Edilberto conta que todos os trabalhadores sofreram nos últimos 20 anos com o processo de abandono do mercado. Para ele, a ausência de políticas foi uma estratégia da prefeitura de Belém para poder repassá-lo para a iniciativa privada.
"O antigo gestor e o atual gestor não fizeram absolutamente nada. Veio se degradando até chegar ao ponto que chegou, e nós temos, inclusive, a impressão de que isso foi proposital, já que só a prefeitura pode fazer algum tipo de reforma aqui, uma vez que o prédio é tombado pelo município. A gente tem a impressão de que foi uma coisa que quiseram fazer para que chegasse ao ponto que chegou agora e a prefeitura dizer: 'nós não temos recursos, então, vamos entregar nas mãos de uma empresa privada que vai poder fazer o que quiser'. Só que essa empresa vai poder fazer o que quiser, inclusive, com os trabalhadores. Esse é o nosso grande temor", afirma.

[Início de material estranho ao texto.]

AGORA2 Campylobacter coli H56: Pyrimidine catabolism
Organism: Campylobacter coli H56
9 reactions and 7 genes.

1. ATP:2-deoxy-5-hydroxymethylcytidine-5-diphosphate phosphotransferase (2DOHMC5DPT)
   2-Deoxy-5-hydroxymethylcytidine-5-diphosphate + ATP <-> 2-Deoxy-5-hydroxymethylcytidine-5-triphosphate + ADP  (cytosol)
   Genes: ndk

2. Cytidine Deaminase (CYTD), EC 3.5.4.5
   Cytidine + Water + proton -> Ammonium + Uridine  (cytosol)
   Genes: CCO96_RS07395
   Rhea 16072; KEGG R01878; MetaNetX MNXR97039

3. Deoxycytidine Deaminase (DCYTD), EC 3.5.4.5
   Deoxycytidine + Water + proton -> Deoxyuridine + Ammonium  (cytosol)
   Genes: CCO96_RS07395
   Rhea 13436; KEGG R02485; MetaNetX MNXR97207

4. Dihydropyrimidinase (5, 6-Dihydrouracil) (DHPM1), EC 3.5.2.2
   5,6-dihydrouracil + Water -> N-carbamoyl-beta-alaninate + proton  (cytosol)
   Genes: CCO96_RS08070
   Rhea 16124; KEGG R02269; MetaNetX MNXR97432

5. DUTP Diphosphatase (DUTPDP), EC 3.6.1.-, 3.6.1.23, 3.6.1.9
   dUTP + Water -> dUMP + proton + Diphosphate  (cytosol)
   Genes: WP_002812751.1 or CCO96_RS04955
   Rhea 10251; KEGG R02100; MetaNetX MNXR97822

6. 5-Nucleotidase (dUMP) (NTD1), EC 3.1.3.5, 3.1.3.89
   dUMP + Water -> Deoxyuridine + hydrogenphosphate  (cytosol)
   Genes: CCO96_RS08100
   Rhea 29358; KEGG R02102; MetaNetX MNXR102028

7. 5, 6-Dihydrouracil:NAD+ Oxidoreductase (r0236), EC 1.3.1.1
   5,6-dihydrouracil + Nicotinamide adenine dinucleotide -> proton + Nicotinamide adenine dinucleotide - reduced + uracil  (cytosol)
   Genes: FOC43_RS06820
   MetaNetX MNXR5810

8. 5, 6-Dihydrothymine:NAD+ Oxidoreductase (r0330), EC 1.3.1.1
   proton + Nicotinamide adenine dinucleotide - reduced + Thymine -> 5,6-dihydrothymine + Nicotinamide adenine dinucleotide  (cytosol)
   Genes: FOC43_RS06820
   KEGG R01414; MetaNetX MNXR105323

9. Dihydropyrimidinase (Dihydrothymine) (DHPM2), EC 3.5.2.2
   5,6-dihydrothymine + Water -> 3-Ureidoisobutyrate + proton  (cytosol)
   Genes: CCO96_RS08070
   MetaNetX MNXR97433

Genes: ndk, CCO96_RS07395, CCO96_RS08070, WP_002812751.1, CCO96_RS04955, CCO96_RS08100, FOC43_RS06820
One subsystem of GCA_030284685.1 (dienerlab/2026_strain_course), a genome-scale metabolic model of an organism or community that the file does not name: 4 reactions and 2 genes.

reaction | equation | compartment | EC | gene rule | PMID
5-Methyltetrahydropteroyltri-L-glutamate:L-homocysteine S-methyltransferase | Homocysteine + 5-Methyltetrahydropteroyltri-L-glutamate → L-Methionine + Tetrahydropteroyltri-L-glutamate | cytosol | 2.1.1.14 | JASUZV010000001_1_80 | -
ATP:L-methionine S-adenosyltransferase | H2O + ATP + L-Methionine → PPi + Phosphate + H+ + S-Adenosyl-L-methionine | cytosol | 2.5.1.6 | JASUZV010000012_1_1 | -
5-methyltetrahydropteroyltri-L-glutamate:L-selenohomocysteine Se-methyltransferase | 5-Methyltetrahydropteroyltri-L-glutamate + Selenohomocysteine ⇌ Tetrahydropteroyltri-L-glutamate + Selenomethionine | cytosol | 2.1.1.14 | JASUZV010000001_1_80 | -
ATP:L-selenomethione S-adenosyltransferase | H2O + ATP + Selenomethionine → PPi + Phosphate + H+ + Se-Adenosylselenomethionine | cytosol | 2.5.1.6 | JASUZV010000012_1_1 | -

Genes: JASUZV010000012_1_1, JASUZV010000001_1_80

Subsystem: S-adenosyl-L-methionine cycle II
Polyprenyl Metabolism in an organism or community that the file does not name
Subsystem of SRR9222101.asm1 (Gibbons-Lab/2021_microbiome_course_data), a genome-scale metabolic model of an organism or community that the file does not name. It holds 6 reactions and 3 genes.
The model file names no subsystems; reactions are grouped by the subsystem or pathway that their identifiers have in BiGG, VMH, KEGG or MetaCyc.

- 2-C-methyl-D-erythritol 2,4-cyclodiphosphate + 2 Reduced ferredoxin => 2 Oxidized ferredoxin + H2O + Hmbpp c in the cytosol. HMEDS, encoded by k141_77_151.
- 2 H+ + Hmbpp c + NADH => H2O + Isopentenyl diphosphate + NAD+ in the cytosol. HMEDR, encoded by k141_77_154.
- Farnesyl diphosphate + 7 Isopentenyl diphosphate => All trans Decaprenyl diphosphate + 7 Diphosphate in the cytosol. Decaprenyl synthase (EC 2.5.1.91), encoded by k141_77_23. Rhea 27802, 27803; KEGG R09249; MetaNetX MNXR97778.
- All trans Decaprenyl diphosphate + Isopentenyl diphosphate + H+ => Diphosphate + Undecaprenyl diphosphate in the cytosol. Undecaprenyl-diphosphate synthase, encoded by k141_77_23. MetaNetX MNXR105052.
- Geranylgeranyl diphosphate + 7 Isopentenyl diphosphate + H+ => 7 Diphosphate + Undecaprenyl diphosphate in the cytosol. IPDPUDCT, encoded by k141_77_23.
- 2-C-methyl-D-erythritol 2,4-cyclodiphosphate + H+ => 1-hydroxy-2-methyl-2-(E)-butenyl 4-diphosphate + H2O in the cytosol. 2C-methyl-D-erythritol 2,4 cyclodiphosphate dehydratase, encoded by k141_77_151. MetaNetX MNXR101447.
32. cellobiose transport via PEP:Pyr PTS
   Phosphoenolpyruvate [cytosol_0] + CELB [extracellular_0] <-> Pyruvate [cytosol_0] + cellobiose 6-phoshate [cytosol_0]
   Genes: ((fig|525281.3.peg.999) and (fig|525281.3.peg.998)) or (fig|525281.3.peg.997)

33. Glucose-6-phosphate transport via phosphate antiport
   2 Phosphate [cytosol_0] + D-glucose-6-phosphate [extracellular_0] <-> 2 Phosphate [extracellular_0] + D-glucose-6-phosphate [cytosol_0]
   Genes: fig|525281.3.peg.3168

34. Mannose-6-phosphate transport via phosphate antiport
   2 Phosphate [cytosol_0] + D-mannose-6-phosphate [extracellular_0] <-> 2 Phosphate [extracellular_0] + D-mannose-6-phosphate [cytosol_0]
   Genes: fig|525281.3.peg.3168

35. THRt2
   H+ [extracellular_0] + L-Threonine [extracellular_0] <-> H+ [cytosol_0] + L-Threonine [cytosol_0]
   Genes: fig|525281.3.peg.3645

36. Cadmium translocating P type ATPase, EC 3.6.3.3, 3.6.3.46, 3.A.3.-.-
   H2O [cytosol_0] + ATP [cytosol_0] + Cd2+ [cytosol_0] -> ADP [cytosol_0] + Phosphate [cytosol_0] + H+ [cytosol_0] + Cd2+ [extracellular_0]
   Genes: (fig|525281.3.peg.2419) or (fig|525281.3.peg.2910)

37. Cob(1)alamin transport via ABC system, EC 3.6.3.33
   H2O [cytosol_0] + ATP [cytosol_0] + Cbl [extracellular_0] -> ADP [cytosol_0] + Phosphate [cytosol_0] + H+ [cytosol_0] + Cbl [cytosol_0]
   Genes: (fig|525281.3.peg.792) and (fig|525281.3.peg.1103) and (fig|525281.3.peg.3314) and (fig|525281.3.peg.794)

38. INSt2r
   H+ [extracellular_0] + Inosine [extracellular_0] <-> H+ [cytosol_0] + Inosine [cytosol_0]
   Genes: fig|525281.3.peg.4710

39. ATP phosphohydrolase glycerol 3 phosphate importing, EC 3.6.3.20, 7.6.2.j
   H2O [cytosol_0] + ATP [cytosol_0] + Glycerol-3-phosphate [extracellular_0] -> ADP [cytosol_0] + Phosphate [cytosol_0] + H+ [cytosol_0] + Glycerol-3-phosphate [cytosol_0]
   Genes: (fig|525281.3.peg.2890) or (fig|525281.3.peg.2893) or (fig|525281.3.peg.2891) or (fig|525281.3.peg.2892)

40. glycerol-3-phosphate transport in via proton symport
   H+ [extracellular_0] + Glycerol-3-phosphate [extracellular_0] <-> H+ [cytosol_0] + Glycerol-3-phosphate [cytosol_0]
   Genes: fig|525281.3.peg.4048

41. H2Ot5
   H2O [cytosol_0] -> H2O [extracellular_0]
   Genes: unknown gene

42. Naglutamate symport
   L-Glutamate [extracellular_0] + Na+ [extracellular_0] <-> L-Glutamate [cytosol_0] + Na+ [cytosol_0]
   Genes: fig|525281.3.peg.3128

43. 4-aminobutyrate/glutamate antiport
   L-Glutamate [extracellular_0] + GABA [cytosol_0] <-> L-Glutamate [cytosol_0] + GABA [extracellular_0]
   Genes: fig|525281.3.peg.1032

44. GLUt2
   L-Glutamate [extracellular_0] + H+ [extracellular_0] <-> L-Glutamate [cytosol_0] + H+ [cytosol_0]
   Genes: fig|525281.3.peg.1800

45. Proline specific permease
   H+ [extracellular_0] + GABA [extracellular_0] <-> H+ [cytosol_0] + GABA [cytosol_0]
   Genes: fig|525281.3.peg.4394

46. Transport of cytidine extracellular
   H+ [extracellular_0] + Cytidine [extracellular_0] <-> H+ [cytosol_0] + Cytidine [cytosol_0]
   Genes: fig|525281.3.peg.4710

47. calcium transport in/out via proton antiporter, EC 2.A.19.-.-
   Ca2+ [cytosol_0] + H+ [extracellular_0] <-> Ca2+ [extracellular_0] + H+ [cytosol_0]
   Genes: fig|525281.3.peg.212

48. NAD(P) transhydrogenase, EC 1.6.1.1
   NADH [cytosol_0] + NADP [cytosol_0] + 2 H+ [extracellular_0] <-> NAD [cytosol_0] + NADPH [cytosol_0] + 2 H+ [cytosol_0]
   Genes: ((fig|525281.3.peg.960) and (fig|525281.3.peg.959)) or (fig|525281.3.peg.3320)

O historiador Michel Pinho explica que o Mercado de São Brás sempre foi um local para atender a população, mas que uma privatização geraria uma segregação que pede a reflexão: os espaços da cidade estão sendo construídos para quem?

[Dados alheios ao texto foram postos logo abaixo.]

Reactions with no subsystem in Saccharomyces cerevisiae S288C (part 11 of 12)
Subsystem of yeast_7.6_KEGG-gene2 (Jimmy-INL/cell_cycle-metabolism_model_yeast), a genome-scale metabolic model of Saccharomyces cerevisiae S288C. It holds 2251 reactions and 700 genes.

1844. PI phospholipase B (1-18:0, 2-18:1), cell envelope
   1-phosphatidyl-1D-myo-inositol (1-18:0, 2-18:1) + H2O → H+ + oleate + 1-acylglycerophosphoinositol (18:0)  (cell envelope)
   Genes: PLB3

1845. PI 3,5-P2 phosphatase (1-18:1, 2-18:1), cell envelope
   H2O + 1-phosphatidyl-1D-myo-inositol 3,5-bisphosphate (1-18:1, 2-18:1) → phosphate + 1-phosphatidyl-1D-myo-inositol 3-phosphate (1-18:1, 2-18:1)  (cell envelope)
   Genes: INP52 or INP53

1846. PI 3-P phosphatase (1-18:1, 2-18:1), cell envelope
   H2O + 1-phosphatidyl-1D-myo-inositol 3-phosphate (1-18:1, 2-18:1) → 1-phosphatidyl-1D-myo-inositol (1-18:1, 2-18:1) + phosphate  (cell envelope)
   Genes: INP52 or INP53

1847. phosphatidylinositol 4-kinase (1-18:1, 2-18:1), cell envelope
   ATP + 1-phosphatidyl-1D-myo-inositol (1-18:1, 2-18:1) → H+ + ADP + 1-phosphatidyl-1D-myo-inositol 4-phosphate (1-18:1, 2-18:1)  (cell envelope)
   Genes: LSB6 or STT4

1848. PI 4-P 5-kinase (1-18:1, 2-18:1), cell envelope
   ATP + 1-phosphatidyl-1D-myo-inositol 4-phosphate (1-18:1, 2-18:1) → H+ + ADP + 1-phosphatidyl-1D-myo-inositol 4,5-bisphosphate (1-18:1, 2-18:1)  (cell envelope)
   Genes: MSS4

1849. PI 4,5-P2 phosphatase (1-18:1, 2-18:1), cell envelope
   1-phosphatidyl-1D-myo-inositol 4,5-bisphosphate (1-18:1, 2-18:1) + H2O → 1-phosphatidyl-1D-myo-inositol 4-phosphate (1-18:1, 2-18:1) + phosphate  (cell envelope)
   Genes: INP51 or INP52 or INP53

1850. PI 4-P phosphatase (1-18:1, 2-18:1), cell envelope
   1-phosphatidyl-1D-myo-inositol 4-phosphate (1-18:1, 2-18:1) + H2O → 1-phosphatidyl-1D-myo-inositol (1-18:1, 2-18:1) + phosphate  (cell envelope)
   Genes: INP52 or INP53

1851. PI phospholipase B (1-18:1, 2-18:1), cell envelope
   1-phosphatidyl-1D-myo-inositol (1-18:1, 2-18:1) + H2O → H+ + oleate + 1-acylglycerophosphoinositol (18:1)  (cell envelope)
   Genes: PLB3

1852. PI 3,5-P2 phosphatase (1-16:0, 2-16:1), cytoplasm
   H2O + 1-phosphatidyl-1D-myo-inositol 3,5-bisphosphate (1-16:0, 2-16:1) → phosphate + 1-phosphatidyl-1D-myo-inositol 3-phosphate (1-16:0, 2-16:1)  (cytoplasm)
   Genes: INP52 or INP53

1853. PI 3-P phosphatase (1-16:0, 2-16:1), cytoplasm
   H2O + 1-phosphatidyl-1D-myo-inositol 3-phosphate (1-16:0, 2-16:1) → phosphate + 1-phosphatidyl-1D-myo-inositol (1-16:0, 2-16:1)  (cytoplasm)
   Genes: YMR1 or INP52 or INP53

1854. isa 1-phosphatidyl-1D-myo-inositol for PI (1-16:0, 2-16:1)
   1-phosphatidyl-1D-myo-inositol (1-16:0, 2-16:1) → 0.672131 1-phosphatidyl-1D-myo-inositol  (cytoplasm)

1855. PI 3,5-P2 phosphatase (1-16:1, 2-16:1), cytoplasm
   H2O + 1-phosphatidyl-1D-myo-inositol 3,5-bisphosphate (1-16:1, 2-16:1) → phosphate + 1-phosphatidyl-1D-myo-inositol 3-phosphate (1-16:1, 2-16:1)  (cytoplasm)
   Genes: INP52 or INP53

1856. PI 3-P phosphatase (1-16:1, 2-16:1), cytoplasm
   H2O + 1-phosphatidyl-1D-myo-inositol 3-phosphate (1-16:1, 2-16:1) → phosphate + 1-phosphatidyl-1D-myo-inositol (1-16:1, 2-16:1)  (cytoplasm)
   Genes: YMR1 or INP52 or INP53

1857. isa 1-phosphatidyl-1D-myo-inositol for PI (1-16:1, 2-16:1)
   1-phosphatidyl-1D-myo-inositol (1-16:1, 2-16:1) → 0.672131 1-phosphatidyl-1D-myo-inositol  (cytoplasm)

1858. PI 3,5-P2 phosphatase (1-18:0, 2-16:1), cytoplasm
   H2O + 1-phosphatidyl-1D-myo-inositol 3,5-bisphosphate (1-18:0, 2-16:1) → phosphate + 1-phosphatidyl-1D-myo-inositol 3-phosphate (1-18:0, 2-16:1)  (cytoplasm)
   Genes: INP52 or INP53

1859. PI 3-P phosphatase (1-18:0, 2-16:1), cytoplasm
   H2O + 1-phosphatidyl-1D-myo-inositol 3-phosphate (1-18:0, 2-16:1) → phosphate + 1-phosphatidyl-1D-myo-inositol (1-18:0, 2-16:1)  (cytoplasm)
   Genes: YMR1 or INP52 or INP53

1860. isa 1-phosphatidyl-1D-myo-inositol for PI (1-18:0, 2-16:1)
   1-phosphatidyl-1D-myo-inositol (1-18:0, 2-16:1) → 0.704918 1-phosphatidyl-1D-myo-inositol  (cytoplasm)

1861. PI 3,5-P2 phosphatase (1-18:1, 2-16:1), cytoplasm
   H2O + 1-phosphatidyl-1D-myo-inositol 3,5-bisphosphate (1-18:1, 2-16:1) → phosphate + 1-phosphatidyl-1D-myo-inositol 3-phosphate (1-18:1, 2-16:1)  (cytoplasm)
   Genes: INP52 or INP53

1862. PI 3-P phosphatase (1-18:1, 2-16:1), cytoplasm
   H2O + 1-phosphatidyl-1D-myo-inositol 3-phosphate (1-18:1, 2-16:1) → phosphate + 1-phosphatidyl-1D-myo-inositol (1-18:1, 2-16:1)  (cytoplasm)
   Genes: YMR1 or INP52 or INP53

1863. isa 1-phosphatidyl-1D-myo-inositol for PI (1-18:1, 2-16:1)
   1-phosphatidyl-1D-myo-inositol (1-18:1, 2-16:1) → 0.704918 1-phosphatidyl-1D-myo-inositol  (cytoplasm)

1864. PI 3,5-P2 phosphatase (1-16:0, 2-18:1), cytoplasm
   H2O + 1-phosphatidyl-1D-myo-inositol 3,5-bisphosphate (1-16:0, 2-18:1) → phosphate + 1-phosphatidyl-1D-myo-inositol 3-phosphate (1-16:0, 2-18:1)  (cytoplasm)
   Genes: INP52 or INP53

1865. PI 3-P phosphatase (1-16:0, 2-18:1), cytoplasm
   H2O + 1-phosphatidyl-1D-myo-inositol 3-phosphate (1-16:0, 2-18:1) → phosphate + 1-phosphatidyl-1D-myo-inositol (1-16:0, 2-18:1)  (cytoplasm)
   Genes: YMR1 or INP52 or INP53

1866. isa 1-phosphatidyl-1D-myo-inositol for PI (1-16:0, 2-18:1)
   1-phosphatidyl-1D-myo-inositol (1-16:0, 2-18:1) → 0.704918 1-phosphatidyl-1D-myo-inositol  (cytoplasm)

1867. PI 3,5-P2 phosphatase (1-16:1, 2-18:1), cytoplasm
   H2O + 1-phosphatidyl-1D-myo-inositol 3,5-bisphosphate (1-16:1, 2-18:1) → phosphate + 1-phosphatidyl-1D-myo-inositol 3-phosphate (1-16:1, 2-18:1)  (cytoplasm)
   Genes: INP52 or INP53

1868. PI 3-P phosphatase (1-16:1, 2-18:1), cytoplasm
   H2O + 1-phosphatidyl-1D-myo-inositol 3-phosphate (1-16:1, 2-18:1) → phosphate + 1-phosphatidyl-1D-myo-inositol (1-16:1, 2-18:1)  (cytoplasm)
   Genes: YMR1 or INP52 or INP53

1869. isa 1-phosphatidyl-1D-myo-inositol for PI (1-16:1, 2-18:1)
   1-phosphatidyl-1D-myo-inositol (1-16:1, 2-18:1) → 0.704918 1-phosphatidyl-1D-myo-inositol  (cytoplasm)

1870. PI 3,5-P2 phosphatase (1-18:0, 2-18:1), cytoplasm
   H2O + 1-phosphatidyl-1D-myo-inositol 3,5-bisphosphate (1-18:0, 2-18:1) → phosphate + 1-phosphatidyl-1D-myo-inositol 3-phosphate (1-18:0, 2-18:1)  (cytoplasm)
   Genes: INP52 or INP53

1871. PI 3-P phosphatase (1-18:0, 2-18:1), cytoplasm
   H2O + 1-phosphatidyl-1D-myo-inositol 3-phosphate (1-18:0, 2-18:1) → phosphate + 1-phosphatidyl-1D-myo-inositol (1-18:0, 2-18:1)  (cytoplasm)
   Genes: YMR1 or INP52 or INP53

1872. isa 1-phosphatidyl-1D-myo-inositol for PI (1-18:0, 2-18:1)
   1-phosphatidyl-1D-myo-inositol (1-18:0, 2-18:1) → 0.737705 1-phosphatidyl-1D-myo-inositol  (cytoplasm)

1873. PI 3,5-P2 phosphatase (1-18:1, 2-18:1), cytoplasm
   H2O + 1-phosphatidyl-1D-myo-inositol 3,5-bisphosphate (1-18:1, 2-18:1) → phosphate + 1-phosphatidyl-1D-myo-inositol 3-phosphate (1-18:1, 2-18:1)  (cytoplasm)
   Genes: INP52 or INP53

1874. PI 3-P phosphatase (1-18:1, 2-18:1), cytoplasm
   H2O + 1-phosphatidyl-1D-myo-inositol 3-phosphate (1-18:1, 2-18:1) → phosphate + 1-phosphatidyl-1D-myo-inositol (1-18:1, 2-18:1)  (cytoplasm)
   Genes: YMR1 or INP52 or INP53

1875. isa 1-phosphatidyl-1D-myo-inositol for PI (1-18:1, 2-18:1)
   1-phosphatidyl-1D-myo-inositol (1-18:1, 2-18:1) → 0.737705 1-phosphatidyl-1D-myo-inositol  (cytoplasm)

1876. PI 4,5-P2 phosphatase (1-16:0, 2-16:1), cytoplasm
   H2O + 1-phosphatidyl-1D-myo-inositol 4,5-bisphosphate (1-16:0, 2-16:1) → phosphate + 1-phosphatidyl-1D-myo-inositol 4-phosphate (1-16:0, 2-16:1)  (cytoplasm)
   Genes: INP51 or INP52 or INP53

1877. PI 4-P phosphatase (1-16:0, 2-16:1), cytoplasm
   H2O + 1-phosphatidyl-1D-myo-inositol 4-phosphate (1-16:0, 2-16:1) → phosphate + 1-phosphatidyl-1D-myo-inositol (1-16:0, 2-16:1)  (cytoplasm)
   Genes: INP52 or INP53

1878. PI 4,5-P2 phosphatase (1-16:1, 2-16:1), cytoplasm
   H2O + 1-phosphatidyl-1D-myo-inositol 4,5-bisphosphate (1-16:1, 2-16:1) → phosphate + 1-phosphatidyl-1D-myo-inositol 4-phosphate (1-16:1, 2-16:1)  (cytoplasm)
   Genes: INP51 or INP52 or INP53

1879. PI 4-P phosphatase (1-16:1, 2-16:1), cytoplasm
   H2O + 1-phosphatidyl-1D-myo-inositol 4-phosphate (1-16:1, 2-16:1) → phosphate + 1-phosphatidyl-1D-myo-inositol (1-16:1, 2-16:1)  (cytoplasm)
   Genes: INP52 or INP53

1880. PI 4,5-P2 phosphatase (1-18:0, 2-16:1), cytoplasm
   H2O + 1-phosphatidyl-1D-myo-inositol 4,5-bisphosphate (1-18:0, 2-16:1) → phosphate + 1-phosphatidyl-1D-myo-inositol 4-phosphate (1-18:0, 2-16:1)  (cytoplasm)
   Genes: INP51 or INP52 or INP53

1881. PI 4-P phosphatase (1-18:0, 2-16:1), cytoplasm
   H2O + 1-phosphatidyl-1D-myo-inositol 4-phosphate (1-18:0, 2-16:1) → phosphate + 1-phosphatidyl-1D-myo-inositol (1-18:0, 2-16:1)  (cytoplasm)
   Genes: INP52 or INP53

1882. PI 4,5-P2 phosphatase (1-18:1, 2-16:1), cytoplasm
   H2O + 1-phosphatidyl-1D-myo-inositol 4,5-bisphosphate (1-18:1, 2-16:1) → phosphate + 1-phosphatidyl-1D-myo-inositol 4-phosphate (1-18:1, 2-16:1)  (cytoplasm)
   Genes: INP51 or INP52 or INP53

1883. PI 4-P phosphatase (1-18:1, 2-16:1), cytoplasm
   H2O + 1-phosphatidyl-1D-myo-inositol 4-phosphate (1-18:1, 2-16:1) → phosphate + 1-phosphatidyl-1D-myo-inositol (1-18:1, 2-16:1)  (cytoplasm)
   Genes: INP52 or INP53

1884. PI 4,5-P2 phosphatase (1-16:0, 2-18:1), cytoplasm
   H2O + 1-phosphatidyl-1D-myo-inositol 4,5-bisphosphate (1-16:0, 2-18:1) → phosphate + 1-phosphatidyl-1D-myo-inositol 4-phosphate (1-16:0, 2-18:1)  (cytoplasm)
   Genes: INP51 or INP52 or INP53

1885. PI 4-P phosphatase (1-16:0, 2-18:1), cytoplasm
   H2O + 1-phosphatidyl-1D-myo-inositol 4-phosphate (1-16:0, 2-18:1) → phosphate + 1-phosphatidyl-1D-myo-inositol (1-16:0, 2-18:1)  (cytoplasm)
   Genes: INP52 or INP53

1886. PI 4,5-P2 phosphatase (1-16:1, 2-18:1), cytoplasm
   H2O + 1-phosphatidyl-1D-myo-inositol 4,5-bisphosphate (1-16:1, 2-18:1) → phosphate + 1-phosphatidyl-1D-myo-inositol 4-phosphate (1-16:1, 2-18:1)  (cytoplasm)
   Genes: INP51 or INP52 or INP53

1887. PI 4-P phosphatase (1-16:1, 2-18:1), cytoplasm
   H2O + 1-phosphatidyl-1D-myo-inositol 4-phosphate (1-16:1, 2-18:1) → phosphate + 1-phosphatidyl-1D-myo-inositol (1-16:1, 2-18:1)  (cytoplasm)
   Genes: INP52 or INP53

1888. PI 4,5-P2 phosphatase (1-18:0, 2-18:1), cytoplasm
   H2O + 1-phosphatidyl-1D-myo-inositol 4,5-bisphosphate (1-18:0, 2-18:1) → phosphate + 1-phosphatidyl-1D-myo-inositol 4-phosphate (1-18:0, 2-18:1)  (cytoplasm)
   Genes: INP51 or INP52 or INP53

"O Mercado de São Brás é o que sempre foi: um mercado popular para atender a expansão da economia da borracha no início do século XX. 100 anos depois, ele continua lá, da mesma forma, atendendo pessoas das proximidades de Canudos, das proximidades de São Brás, do Guamá. Tem batalha de rap lá. A minha preocupação é com a privatização do espaço. A quem ela interessa? Quais são as camadas sociais que têm condições de usufruir de um espaço privatizado e gourmetizado?", questiona o historiador.